*What is being asked*. All that should be output is the block of lines below from the line with "146. Lysophospholipase L2" to the line with "149. Lysophospholipase L2", both included, exactly as written.

Supplied material Block Start

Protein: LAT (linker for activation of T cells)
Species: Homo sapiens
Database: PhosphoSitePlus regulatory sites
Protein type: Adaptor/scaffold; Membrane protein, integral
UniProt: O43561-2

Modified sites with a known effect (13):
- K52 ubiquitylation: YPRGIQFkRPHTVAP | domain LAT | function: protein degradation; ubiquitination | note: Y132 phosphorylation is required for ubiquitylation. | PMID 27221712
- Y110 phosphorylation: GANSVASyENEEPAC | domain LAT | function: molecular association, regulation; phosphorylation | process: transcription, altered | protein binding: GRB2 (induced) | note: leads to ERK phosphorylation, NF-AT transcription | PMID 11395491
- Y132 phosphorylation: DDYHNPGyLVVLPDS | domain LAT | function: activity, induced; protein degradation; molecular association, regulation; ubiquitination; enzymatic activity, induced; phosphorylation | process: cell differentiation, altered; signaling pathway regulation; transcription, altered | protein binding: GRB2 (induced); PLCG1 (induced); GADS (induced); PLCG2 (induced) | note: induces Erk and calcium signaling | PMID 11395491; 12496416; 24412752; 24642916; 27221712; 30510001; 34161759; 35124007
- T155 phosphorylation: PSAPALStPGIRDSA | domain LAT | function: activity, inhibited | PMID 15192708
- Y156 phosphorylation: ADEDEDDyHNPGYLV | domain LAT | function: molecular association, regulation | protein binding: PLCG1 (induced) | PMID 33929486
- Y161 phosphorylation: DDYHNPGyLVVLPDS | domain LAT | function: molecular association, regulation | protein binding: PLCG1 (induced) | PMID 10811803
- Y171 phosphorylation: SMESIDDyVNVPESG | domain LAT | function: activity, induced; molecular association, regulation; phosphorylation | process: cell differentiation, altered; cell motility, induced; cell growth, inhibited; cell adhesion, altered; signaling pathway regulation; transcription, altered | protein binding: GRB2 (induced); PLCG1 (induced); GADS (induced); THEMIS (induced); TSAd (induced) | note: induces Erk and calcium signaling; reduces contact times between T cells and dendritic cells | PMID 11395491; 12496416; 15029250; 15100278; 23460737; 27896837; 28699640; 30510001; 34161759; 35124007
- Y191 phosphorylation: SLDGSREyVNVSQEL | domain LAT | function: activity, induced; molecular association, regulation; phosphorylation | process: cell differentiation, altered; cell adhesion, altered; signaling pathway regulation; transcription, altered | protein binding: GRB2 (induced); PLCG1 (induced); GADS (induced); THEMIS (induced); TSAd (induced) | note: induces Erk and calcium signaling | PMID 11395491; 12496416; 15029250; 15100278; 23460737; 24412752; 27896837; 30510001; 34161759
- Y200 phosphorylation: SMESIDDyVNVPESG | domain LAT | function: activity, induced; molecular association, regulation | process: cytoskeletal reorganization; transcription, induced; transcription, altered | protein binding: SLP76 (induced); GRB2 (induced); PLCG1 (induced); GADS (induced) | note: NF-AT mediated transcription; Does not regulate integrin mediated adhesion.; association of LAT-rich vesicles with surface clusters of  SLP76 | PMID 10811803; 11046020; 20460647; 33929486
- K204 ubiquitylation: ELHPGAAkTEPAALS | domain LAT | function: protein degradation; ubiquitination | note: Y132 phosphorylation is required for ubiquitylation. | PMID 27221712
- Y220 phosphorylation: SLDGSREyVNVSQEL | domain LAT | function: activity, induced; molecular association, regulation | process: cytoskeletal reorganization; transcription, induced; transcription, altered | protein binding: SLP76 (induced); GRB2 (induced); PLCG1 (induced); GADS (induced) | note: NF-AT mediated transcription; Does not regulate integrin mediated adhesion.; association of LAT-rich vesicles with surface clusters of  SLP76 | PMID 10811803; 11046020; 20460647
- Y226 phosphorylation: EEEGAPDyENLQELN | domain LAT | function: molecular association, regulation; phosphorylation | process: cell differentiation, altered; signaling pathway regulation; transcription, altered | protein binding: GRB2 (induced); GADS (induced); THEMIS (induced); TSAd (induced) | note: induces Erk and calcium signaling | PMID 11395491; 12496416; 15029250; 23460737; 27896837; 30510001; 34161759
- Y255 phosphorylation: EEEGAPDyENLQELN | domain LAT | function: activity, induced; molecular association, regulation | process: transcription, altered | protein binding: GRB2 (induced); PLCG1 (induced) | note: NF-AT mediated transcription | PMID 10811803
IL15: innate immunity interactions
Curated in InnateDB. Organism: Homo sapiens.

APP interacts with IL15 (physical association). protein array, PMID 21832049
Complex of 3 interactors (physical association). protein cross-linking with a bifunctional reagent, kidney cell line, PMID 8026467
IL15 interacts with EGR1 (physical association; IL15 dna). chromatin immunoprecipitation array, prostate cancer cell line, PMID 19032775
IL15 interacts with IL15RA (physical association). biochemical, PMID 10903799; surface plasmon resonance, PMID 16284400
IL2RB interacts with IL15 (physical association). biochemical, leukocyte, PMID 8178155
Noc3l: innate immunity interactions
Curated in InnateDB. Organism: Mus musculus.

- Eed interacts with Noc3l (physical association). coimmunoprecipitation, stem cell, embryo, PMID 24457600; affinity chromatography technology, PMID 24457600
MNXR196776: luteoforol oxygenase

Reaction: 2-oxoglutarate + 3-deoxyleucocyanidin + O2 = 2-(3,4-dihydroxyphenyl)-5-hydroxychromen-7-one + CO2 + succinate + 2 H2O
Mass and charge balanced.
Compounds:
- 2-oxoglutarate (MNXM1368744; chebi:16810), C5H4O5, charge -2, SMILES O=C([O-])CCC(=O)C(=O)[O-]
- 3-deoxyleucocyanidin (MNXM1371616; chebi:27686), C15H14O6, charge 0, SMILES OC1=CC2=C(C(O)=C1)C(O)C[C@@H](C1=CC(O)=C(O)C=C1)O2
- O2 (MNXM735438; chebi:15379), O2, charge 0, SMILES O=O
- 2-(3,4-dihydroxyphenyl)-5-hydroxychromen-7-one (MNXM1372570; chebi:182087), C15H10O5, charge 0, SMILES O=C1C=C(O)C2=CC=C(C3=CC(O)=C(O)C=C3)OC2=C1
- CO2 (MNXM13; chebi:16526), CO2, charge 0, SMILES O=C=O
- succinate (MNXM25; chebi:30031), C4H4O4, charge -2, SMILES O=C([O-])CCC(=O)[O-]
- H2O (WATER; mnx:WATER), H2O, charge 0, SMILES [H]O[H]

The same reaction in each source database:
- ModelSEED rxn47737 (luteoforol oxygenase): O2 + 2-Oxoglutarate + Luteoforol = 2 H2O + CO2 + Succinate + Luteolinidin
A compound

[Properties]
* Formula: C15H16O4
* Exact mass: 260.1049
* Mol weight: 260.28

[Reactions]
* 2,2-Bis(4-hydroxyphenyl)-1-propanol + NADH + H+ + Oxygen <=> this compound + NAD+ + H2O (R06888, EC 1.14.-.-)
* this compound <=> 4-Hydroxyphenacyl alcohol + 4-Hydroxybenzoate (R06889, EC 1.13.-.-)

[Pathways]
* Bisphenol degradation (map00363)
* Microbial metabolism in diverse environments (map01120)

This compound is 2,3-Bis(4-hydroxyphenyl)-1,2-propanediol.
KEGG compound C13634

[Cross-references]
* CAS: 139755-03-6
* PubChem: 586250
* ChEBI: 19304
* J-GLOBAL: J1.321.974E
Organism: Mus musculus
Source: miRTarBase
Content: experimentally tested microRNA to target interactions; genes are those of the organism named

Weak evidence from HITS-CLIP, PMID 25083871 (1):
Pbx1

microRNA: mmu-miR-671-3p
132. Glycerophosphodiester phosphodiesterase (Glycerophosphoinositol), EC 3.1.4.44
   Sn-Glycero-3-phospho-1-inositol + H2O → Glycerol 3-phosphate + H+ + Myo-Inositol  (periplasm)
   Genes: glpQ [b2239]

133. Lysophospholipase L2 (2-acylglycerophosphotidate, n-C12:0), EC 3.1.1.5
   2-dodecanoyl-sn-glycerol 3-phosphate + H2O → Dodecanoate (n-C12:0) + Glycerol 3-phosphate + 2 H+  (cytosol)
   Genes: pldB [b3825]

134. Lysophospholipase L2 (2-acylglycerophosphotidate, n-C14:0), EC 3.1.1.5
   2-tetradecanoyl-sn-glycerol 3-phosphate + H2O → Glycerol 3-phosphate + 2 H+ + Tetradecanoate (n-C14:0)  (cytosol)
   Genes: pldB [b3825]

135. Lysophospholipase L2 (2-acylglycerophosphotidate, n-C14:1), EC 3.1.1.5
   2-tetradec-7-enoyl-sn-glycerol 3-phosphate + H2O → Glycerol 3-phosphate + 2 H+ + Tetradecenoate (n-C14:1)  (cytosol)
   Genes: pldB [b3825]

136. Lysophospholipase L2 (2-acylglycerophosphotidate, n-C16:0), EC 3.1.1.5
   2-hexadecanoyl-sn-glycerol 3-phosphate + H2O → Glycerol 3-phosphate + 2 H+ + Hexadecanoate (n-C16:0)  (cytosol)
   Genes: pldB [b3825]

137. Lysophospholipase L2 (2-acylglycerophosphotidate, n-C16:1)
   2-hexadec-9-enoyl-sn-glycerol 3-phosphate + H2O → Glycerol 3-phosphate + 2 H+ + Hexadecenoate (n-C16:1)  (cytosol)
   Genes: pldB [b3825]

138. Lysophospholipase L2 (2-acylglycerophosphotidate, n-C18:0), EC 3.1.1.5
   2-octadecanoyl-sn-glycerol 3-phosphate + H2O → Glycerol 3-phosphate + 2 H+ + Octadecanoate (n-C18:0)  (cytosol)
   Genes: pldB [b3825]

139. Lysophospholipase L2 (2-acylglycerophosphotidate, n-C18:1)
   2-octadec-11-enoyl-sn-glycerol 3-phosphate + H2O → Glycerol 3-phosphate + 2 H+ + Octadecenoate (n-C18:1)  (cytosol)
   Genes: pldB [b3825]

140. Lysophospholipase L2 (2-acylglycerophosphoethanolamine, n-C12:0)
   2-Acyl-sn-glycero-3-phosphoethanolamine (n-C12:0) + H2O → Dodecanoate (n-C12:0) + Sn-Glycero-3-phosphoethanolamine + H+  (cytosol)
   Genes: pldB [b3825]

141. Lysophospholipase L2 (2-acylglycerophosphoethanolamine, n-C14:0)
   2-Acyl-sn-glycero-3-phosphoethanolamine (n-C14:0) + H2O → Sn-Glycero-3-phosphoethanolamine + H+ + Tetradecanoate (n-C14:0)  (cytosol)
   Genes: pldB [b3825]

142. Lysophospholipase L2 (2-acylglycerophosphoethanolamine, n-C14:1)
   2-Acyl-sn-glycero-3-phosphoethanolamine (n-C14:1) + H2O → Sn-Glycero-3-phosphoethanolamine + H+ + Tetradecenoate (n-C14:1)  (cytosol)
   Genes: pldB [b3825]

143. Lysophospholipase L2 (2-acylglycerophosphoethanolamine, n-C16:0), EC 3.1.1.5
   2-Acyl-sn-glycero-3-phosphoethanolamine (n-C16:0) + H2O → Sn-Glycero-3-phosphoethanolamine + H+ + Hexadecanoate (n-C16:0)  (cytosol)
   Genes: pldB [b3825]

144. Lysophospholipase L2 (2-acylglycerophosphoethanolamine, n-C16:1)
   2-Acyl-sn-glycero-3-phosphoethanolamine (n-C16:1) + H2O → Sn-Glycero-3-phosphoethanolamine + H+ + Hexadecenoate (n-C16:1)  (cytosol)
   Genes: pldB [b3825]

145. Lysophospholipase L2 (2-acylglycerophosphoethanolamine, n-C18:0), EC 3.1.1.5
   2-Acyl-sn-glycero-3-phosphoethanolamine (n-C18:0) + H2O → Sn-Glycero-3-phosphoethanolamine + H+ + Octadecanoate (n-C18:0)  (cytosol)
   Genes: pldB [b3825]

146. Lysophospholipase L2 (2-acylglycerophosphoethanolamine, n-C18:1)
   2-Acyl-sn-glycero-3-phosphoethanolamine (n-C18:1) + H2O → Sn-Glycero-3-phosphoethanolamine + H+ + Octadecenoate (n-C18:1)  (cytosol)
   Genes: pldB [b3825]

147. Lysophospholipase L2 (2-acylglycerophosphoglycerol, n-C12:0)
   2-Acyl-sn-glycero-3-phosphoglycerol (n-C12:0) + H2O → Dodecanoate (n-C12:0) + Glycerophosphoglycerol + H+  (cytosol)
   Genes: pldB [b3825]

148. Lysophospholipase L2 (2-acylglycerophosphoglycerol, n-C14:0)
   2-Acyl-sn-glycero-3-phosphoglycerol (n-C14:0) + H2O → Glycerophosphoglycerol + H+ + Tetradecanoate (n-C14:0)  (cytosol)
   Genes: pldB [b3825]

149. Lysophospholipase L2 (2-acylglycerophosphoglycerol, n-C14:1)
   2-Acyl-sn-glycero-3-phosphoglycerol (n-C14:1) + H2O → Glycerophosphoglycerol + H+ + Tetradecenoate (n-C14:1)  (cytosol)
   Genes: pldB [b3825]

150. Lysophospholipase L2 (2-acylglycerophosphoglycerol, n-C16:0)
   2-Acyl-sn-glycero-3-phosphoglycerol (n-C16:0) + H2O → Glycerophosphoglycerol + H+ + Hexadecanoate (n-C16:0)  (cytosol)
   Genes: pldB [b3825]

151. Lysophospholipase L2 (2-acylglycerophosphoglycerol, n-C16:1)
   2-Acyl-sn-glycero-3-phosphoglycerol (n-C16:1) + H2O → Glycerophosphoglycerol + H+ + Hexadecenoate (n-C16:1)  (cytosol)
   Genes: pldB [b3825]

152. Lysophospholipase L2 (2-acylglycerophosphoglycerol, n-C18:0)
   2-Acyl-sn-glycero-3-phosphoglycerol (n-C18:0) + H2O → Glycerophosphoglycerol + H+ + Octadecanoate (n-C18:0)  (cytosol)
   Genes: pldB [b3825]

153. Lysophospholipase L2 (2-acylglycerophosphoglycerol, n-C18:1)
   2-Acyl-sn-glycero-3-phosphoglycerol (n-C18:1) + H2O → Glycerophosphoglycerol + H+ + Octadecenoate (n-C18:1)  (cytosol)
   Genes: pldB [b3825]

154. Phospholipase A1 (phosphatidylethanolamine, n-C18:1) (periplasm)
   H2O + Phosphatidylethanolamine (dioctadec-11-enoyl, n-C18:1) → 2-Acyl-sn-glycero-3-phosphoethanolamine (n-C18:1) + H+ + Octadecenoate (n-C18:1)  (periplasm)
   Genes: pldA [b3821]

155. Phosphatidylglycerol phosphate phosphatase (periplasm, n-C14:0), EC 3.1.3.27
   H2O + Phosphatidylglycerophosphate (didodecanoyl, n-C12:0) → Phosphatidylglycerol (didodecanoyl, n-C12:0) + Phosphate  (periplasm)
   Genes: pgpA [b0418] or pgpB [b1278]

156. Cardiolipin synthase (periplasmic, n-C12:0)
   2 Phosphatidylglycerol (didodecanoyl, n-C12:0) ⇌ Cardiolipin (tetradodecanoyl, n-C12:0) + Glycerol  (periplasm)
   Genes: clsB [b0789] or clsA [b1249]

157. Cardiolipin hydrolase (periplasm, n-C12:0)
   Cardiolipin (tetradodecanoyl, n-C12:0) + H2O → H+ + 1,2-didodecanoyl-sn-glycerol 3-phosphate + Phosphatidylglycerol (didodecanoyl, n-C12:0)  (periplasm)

Supplied material Block End

*Response area*.
146. Lysophospholipase L2 (2-acylglycerophosphoethanolamine, n-C18:1)
   2-Acyl-sn-glycero-3-phosphoethanolamine (n-C18:1) + H2O → Sn-Glycero-3-phosphoethanolamine + H+ + Octadecenoate (n-C18:1)  (cytosol)
   Genes: pldB [b3825]

147. Lysophospholipase L2 (2-acylglycerophosphoglycerol, n-C12:0)
   2-Acyl-sn-glycero-3-phosphoglycerol (n-C12:0) + H2O → Dodecanoate (n-C12:0) + Glycerophosphoglycerol + H+  (cytosol)
   Genes: pldB [b3825]

148. Lysophospholipase L2 (2-acylglycerophosphoglycerol, n-C14:0)
   2-Acyl-sn-glycero-3-phosphoglycerol (n-C14:0) + H2O → Glycerophosphoglycerol + H+ + Tetradecanoate (n-C14:0)  (cytosol)
   Genes: pldB [b3825]

149. Lysophospholipase L2 (2-acylglycerophosphoglycerol, n-C14:1)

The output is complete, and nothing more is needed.